• _WORK TO COMPLETE_:
Only one span of the listing below should come back. It runs from the line with "TM4SF1, TRPM3, ZNF512B" through the line with "SSTR3 HROB ANGPTL2", and each of its lines must be reproduced exactly.
┌──
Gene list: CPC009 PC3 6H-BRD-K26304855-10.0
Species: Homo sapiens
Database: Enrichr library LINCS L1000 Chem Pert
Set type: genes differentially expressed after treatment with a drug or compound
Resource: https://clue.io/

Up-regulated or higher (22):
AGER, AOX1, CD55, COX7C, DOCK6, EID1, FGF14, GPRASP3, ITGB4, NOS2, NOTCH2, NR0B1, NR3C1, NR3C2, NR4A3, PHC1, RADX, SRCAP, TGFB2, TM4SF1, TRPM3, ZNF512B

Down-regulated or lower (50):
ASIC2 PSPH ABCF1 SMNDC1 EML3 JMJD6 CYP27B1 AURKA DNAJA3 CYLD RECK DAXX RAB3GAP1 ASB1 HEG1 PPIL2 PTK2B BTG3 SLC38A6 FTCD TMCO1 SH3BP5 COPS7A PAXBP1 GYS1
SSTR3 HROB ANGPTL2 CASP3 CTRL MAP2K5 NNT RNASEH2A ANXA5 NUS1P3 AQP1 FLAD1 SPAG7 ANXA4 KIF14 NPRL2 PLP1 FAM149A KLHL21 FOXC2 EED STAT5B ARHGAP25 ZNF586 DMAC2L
└──
┌──
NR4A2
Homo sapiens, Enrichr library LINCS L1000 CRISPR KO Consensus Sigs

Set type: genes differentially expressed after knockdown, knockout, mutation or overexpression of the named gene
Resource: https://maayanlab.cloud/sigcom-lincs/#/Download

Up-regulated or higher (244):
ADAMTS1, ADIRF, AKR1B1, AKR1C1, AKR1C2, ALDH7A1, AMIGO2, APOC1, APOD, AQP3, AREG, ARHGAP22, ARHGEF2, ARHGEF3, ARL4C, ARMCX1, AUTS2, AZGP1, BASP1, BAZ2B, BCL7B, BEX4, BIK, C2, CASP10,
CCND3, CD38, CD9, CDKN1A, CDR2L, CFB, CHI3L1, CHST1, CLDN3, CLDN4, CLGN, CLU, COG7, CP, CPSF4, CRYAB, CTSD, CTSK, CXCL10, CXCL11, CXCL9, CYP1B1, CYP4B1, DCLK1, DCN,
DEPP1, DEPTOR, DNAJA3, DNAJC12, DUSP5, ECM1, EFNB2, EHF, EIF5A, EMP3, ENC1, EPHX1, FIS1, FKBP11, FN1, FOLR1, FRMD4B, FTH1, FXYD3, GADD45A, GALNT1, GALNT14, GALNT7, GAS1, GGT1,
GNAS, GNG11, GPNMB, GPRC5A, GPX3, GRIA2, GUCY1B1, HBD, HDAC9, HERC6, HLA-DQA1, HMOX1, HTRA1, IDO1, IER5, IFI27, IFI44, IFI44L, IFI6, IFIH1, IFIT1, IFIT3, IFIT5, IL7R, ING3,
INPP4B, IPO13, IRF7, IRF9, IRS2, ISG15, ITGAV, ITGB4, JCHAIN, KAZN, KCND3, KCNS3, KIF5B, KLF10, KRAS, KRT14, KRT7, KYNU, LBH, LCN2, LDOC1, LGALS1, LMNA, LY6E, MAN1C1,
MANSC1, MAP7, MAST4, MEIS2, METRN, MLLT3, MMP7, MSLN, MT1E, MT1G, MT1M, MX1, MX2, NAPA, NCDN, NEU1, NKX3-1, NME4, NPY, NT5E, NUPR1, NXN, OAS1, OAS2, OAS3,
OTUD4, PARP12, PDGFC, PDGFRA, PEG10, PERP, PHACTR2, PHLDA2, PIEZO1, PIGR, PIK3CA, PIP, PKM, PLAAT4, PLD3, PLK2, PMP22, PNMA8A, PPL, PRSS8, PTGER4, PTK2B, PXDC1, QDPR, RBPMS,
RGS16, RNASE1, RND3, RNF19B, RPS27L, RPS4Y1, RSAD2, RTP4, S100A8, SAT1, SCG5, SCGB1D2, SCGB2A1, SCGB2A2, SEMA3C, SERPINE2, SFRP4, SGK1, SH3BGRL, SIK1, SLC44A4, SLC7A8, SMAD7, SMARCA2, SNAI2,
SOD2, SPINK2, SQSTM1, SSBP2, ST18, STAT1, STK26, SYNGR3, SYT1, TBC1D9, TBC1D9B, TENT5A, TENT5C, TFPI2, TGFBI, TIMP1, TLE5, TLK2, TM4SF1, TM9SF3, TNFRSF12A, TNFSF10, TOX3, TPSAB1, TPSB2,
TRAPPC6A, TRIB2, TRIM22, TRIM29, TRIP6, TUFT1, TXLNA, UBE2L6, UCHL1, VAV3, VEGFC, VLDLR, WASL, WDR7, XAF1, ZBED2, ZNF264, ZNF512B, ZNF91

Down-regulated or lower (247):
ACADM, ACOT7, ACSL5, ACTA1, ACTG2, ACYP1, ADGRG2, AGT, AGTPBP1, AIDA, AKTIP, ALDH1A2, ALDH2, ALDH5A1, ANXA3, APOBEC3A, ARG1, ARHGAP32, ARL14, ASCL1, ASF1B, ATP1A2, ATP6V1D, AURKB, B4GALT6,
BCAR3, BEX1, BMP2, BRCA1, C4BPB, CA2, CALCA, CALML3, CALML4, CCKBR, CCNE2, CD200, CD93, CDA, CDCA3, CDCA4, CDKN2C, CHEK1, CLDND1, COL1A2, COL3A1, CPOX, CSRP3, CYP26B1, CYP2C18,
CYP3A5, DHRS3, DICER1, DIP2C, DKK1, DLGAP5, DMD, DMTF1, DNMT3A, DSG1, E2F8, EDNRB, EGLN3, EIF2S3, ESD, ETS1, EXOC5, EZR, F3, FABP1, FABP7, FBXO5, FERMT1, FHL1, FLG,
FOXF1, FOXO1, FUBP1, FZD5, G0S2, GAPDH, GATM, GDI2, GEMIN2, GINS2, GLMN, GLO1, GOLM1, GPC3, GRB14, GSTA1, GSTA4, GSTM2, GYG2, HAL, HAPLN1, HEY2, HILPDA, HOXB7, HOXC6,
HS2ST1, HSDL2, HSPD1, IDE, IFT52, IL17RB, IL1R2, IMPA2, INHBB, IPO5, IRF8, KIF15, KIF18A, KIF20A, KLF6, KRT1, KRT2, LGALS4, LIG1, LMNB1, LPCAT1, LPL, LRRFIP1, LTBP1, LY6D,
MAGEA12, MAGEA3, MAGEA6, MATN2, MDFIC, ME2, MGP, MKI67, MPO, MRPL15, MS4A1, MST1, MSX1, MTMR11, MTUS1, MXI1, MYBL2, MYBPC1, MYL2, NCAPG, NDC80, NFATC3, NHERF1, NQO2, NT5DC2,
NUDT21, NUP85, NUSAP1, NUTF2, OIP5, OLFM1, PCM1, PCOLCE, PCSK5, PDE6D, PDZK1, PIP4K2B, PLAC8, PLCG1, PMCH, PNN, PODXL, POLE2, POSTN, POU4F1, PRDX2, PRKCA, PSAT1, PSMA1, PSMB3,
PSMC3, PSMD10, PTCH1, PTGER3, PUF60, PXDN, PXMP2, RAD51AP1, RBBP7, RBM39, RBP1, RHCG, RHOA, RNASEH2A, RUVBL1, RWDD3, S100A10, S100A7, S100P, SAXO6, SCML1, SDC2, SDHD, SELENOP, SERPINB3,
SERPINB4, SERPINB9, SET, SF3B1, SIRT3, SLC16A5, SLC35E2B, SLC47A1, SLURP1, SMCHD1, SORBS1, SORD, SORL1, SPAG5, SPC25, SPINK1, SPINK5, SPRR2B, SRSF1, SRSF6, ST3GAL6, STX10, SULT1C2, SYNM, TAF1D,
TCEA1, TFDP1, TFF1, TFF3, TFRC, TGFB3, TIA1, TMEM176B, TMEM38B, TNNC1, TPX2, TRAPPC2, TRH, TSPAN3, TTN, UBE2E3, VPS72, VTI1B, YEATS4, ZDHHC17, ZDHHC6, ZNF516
└──
• _SOLUTION BELOW_:
AGER, AOX1, CD55, COX7C, DOCK6, EID1, FGF14, GPRASP3, ITGB4, NOS2, NOTCH2, NR0B1, NR3C1, NR3C2, NR4A3, PHC1, RADX, SRCAP, TGFB2, TM4SF1, TRPM3, ZNF512B

Down-regulated or lower (50):
ASIC2 PSPH ABCF1 SMNDC1 EML3 JMJD6 CYP27B1 AURKA DNAJA3 CYLD RECK DAXX RAB3GAP1 ASB1 HEG1 PPIL2 PTK2B BTG3 SLC38A6 FTCD TMCO1 SH3BP5 COPS7A PAXBP1 GYS1
SSTR3 HROB ANGPTL2 CASP3 CTRL MAP2K5 NNT RNASEH2A ANXA5 NUS1P3 AQP1 FLAD1 SPAG7 ANXA4 KIF14 NPRL2 PLP1 FAM149A KLHL21 FOXC2 EED STAT5B ARHGAP25 ZNF586 DMAC2L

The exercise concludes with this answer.